• _Work request_
Please give back only the lines below from the one containing "- dTTP + Uridine" to the one containing "- alpha-D-Ribose 5-phosphate", each repeated word for word, both ends included.

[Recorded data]

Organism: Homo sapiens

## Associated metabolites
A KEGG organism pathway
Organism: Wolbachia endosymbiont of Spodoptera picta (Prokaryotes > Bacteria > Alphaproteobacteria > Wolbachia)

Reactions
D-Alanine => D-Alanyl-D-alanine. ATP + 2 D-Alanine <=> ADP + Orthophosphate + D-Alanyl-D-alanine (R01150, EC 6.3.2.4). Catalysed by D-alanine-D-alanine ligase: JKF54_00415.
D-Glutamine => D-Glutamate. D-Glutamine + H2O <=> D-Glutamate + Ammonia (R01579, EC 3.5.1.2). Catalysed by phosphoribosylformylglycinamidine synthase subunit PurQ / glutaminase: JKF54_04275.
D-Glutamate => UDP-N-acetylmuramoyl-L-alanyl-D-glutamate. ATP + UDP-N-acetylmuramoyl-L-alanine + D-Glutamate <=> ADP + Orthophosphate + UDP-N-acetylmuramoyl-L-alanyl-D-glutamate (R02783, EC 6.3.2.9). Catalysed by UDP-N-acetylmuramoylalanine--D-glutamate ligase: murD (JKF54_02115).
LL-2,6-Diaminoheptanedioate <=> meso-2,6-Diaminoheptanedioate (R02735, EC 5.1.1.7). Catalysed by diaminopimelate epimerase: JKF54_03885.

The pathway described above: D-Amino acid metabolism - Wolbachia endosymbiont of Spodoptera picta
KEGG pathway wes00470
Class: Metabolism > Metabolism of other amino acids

==

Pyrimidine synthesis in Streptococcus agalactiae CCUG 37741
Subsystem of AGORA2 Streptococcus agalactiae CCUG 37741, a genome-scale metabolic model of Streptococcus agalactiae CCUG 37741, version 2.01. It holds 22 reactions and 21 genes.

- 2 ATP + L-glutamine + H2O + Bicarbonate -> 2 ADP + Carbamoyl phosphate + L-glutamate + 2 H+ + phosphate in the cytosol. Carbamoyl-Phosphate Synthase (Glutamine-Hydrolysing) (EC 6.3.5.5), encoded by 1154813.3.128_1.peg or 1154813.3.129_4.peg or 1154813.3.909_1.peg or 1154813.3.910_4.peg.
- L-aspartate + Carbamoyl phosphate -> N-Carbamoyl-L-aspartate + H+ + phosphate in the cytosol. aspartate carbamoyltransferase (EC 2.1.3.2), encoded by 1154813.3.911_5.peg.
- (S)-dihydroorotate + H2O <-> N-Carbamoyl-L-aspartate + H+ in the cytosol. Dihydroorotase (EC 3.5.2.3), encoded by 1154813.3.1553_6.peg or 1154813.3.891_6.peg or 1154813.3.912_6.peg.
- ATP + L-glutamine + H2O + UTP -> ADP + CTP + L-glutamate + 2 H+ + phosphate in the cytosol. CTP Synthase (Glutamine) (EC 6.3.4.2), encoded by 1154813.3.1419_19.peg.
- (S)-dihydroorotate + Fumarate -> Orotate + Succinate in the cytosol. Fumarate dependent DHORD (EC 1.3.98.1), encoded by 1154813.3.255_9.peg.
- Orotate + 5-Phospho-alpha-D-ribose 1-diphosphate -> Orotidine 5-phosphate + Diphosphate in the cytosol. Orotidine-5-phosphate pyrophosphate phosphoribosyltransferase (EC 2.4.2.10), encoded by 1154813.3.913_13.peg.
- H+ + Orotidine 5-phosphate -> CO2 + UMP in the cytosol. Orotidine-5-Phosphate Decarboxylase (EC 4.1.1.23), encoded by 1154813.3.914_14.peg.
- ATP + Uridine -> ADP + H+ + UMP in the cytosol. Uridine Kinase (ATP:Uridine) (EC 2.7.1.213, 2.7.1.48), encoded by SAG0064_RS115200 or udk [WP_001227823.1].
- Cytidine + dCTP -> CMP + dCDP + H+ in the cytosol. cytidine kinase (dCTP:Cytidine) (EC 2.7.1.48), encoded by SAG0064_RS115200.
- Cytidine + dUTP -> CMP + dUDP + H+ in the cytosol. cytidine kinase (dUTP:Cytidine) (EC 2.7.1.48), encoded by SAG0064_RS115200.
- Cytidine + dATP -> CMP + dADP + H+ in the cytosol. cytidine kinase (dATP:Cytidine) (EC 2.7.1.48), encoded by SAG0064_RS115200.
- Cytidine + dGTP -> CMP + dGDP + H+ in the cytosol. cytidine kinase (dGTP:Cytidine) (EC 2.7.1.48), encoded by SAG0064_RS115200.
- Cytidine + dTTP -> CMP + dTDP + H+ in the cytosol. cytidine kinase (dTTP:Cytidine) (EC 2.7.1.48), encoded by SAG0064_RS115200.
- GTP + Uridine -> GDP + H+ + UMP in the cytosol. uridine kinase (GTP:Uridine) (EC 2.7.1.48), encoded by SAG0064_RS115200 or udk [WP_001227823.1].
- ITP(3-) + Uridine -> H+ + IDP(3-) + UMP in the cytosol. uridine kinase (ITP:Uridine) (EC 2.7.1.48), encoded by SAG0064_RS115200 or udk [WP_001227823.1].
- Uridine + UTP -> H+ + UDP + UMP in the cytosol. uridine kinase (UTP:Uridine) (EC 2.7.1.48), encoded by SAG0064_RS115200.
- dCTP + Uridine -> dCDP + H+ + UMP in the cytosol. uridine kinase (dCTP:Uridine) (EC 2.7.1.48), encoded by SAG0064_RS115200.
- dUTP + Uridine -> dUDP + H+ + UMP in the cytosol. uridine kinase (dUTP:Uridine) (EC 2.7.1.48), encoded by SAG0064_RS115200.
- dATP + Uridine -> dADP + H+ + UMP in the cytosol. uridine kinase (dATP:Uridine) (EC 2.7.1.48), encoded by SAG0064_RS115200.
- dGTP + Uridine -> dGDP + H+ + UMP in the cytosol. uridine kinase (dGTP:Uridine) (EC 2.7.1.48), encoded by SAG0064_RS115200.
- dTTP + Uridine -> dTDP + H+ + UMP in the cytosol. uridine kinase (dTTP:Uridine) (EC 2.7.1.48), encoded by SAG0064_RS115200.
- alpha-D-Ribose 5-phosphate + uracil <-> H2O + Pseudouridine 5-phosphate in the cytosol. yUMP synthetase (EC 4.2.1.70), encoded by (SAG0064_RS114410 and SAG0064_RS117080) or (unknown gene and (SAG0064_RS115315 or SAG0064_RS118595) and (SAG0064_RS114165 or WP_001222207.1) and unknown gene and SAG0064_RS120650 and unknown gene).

...

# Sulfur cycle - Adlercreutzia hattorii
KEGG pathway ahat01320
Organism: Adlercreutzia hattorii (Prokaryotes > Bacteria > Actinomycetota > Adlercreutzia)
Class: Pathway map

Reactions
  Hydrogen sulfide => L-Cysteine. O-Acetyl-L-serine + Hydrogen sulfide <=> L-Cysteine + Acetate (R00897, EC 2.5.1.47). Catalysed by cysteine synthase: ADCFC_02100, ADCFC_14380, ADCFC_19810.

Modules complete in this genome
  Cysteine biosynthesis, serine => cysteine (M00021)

• _Expected answer_
- dTTP + Uridine -> dTDP + H+ + UMP in the cytosol. uridine kinase (dTTP:Uridine) (EC 2.7.1.48), encoded by SAG0064_RS115200.
- alpha-D-Ribose 5-phosphate + uracil <-> H2O + Pseudouridine 5-phosphate in the cytosol. yUMP synthetase (EC 4.2.1.70), encoded by (SAG0064_RS114410 and SAG0064_RS117080) or (unknown gene and (SAG0064_RS115315 or SAG0064_RS118595) and (SAG0064_RS114165 or WP_001222207.1) and unknown gene and SAG0064_RS120650 and unknown gene).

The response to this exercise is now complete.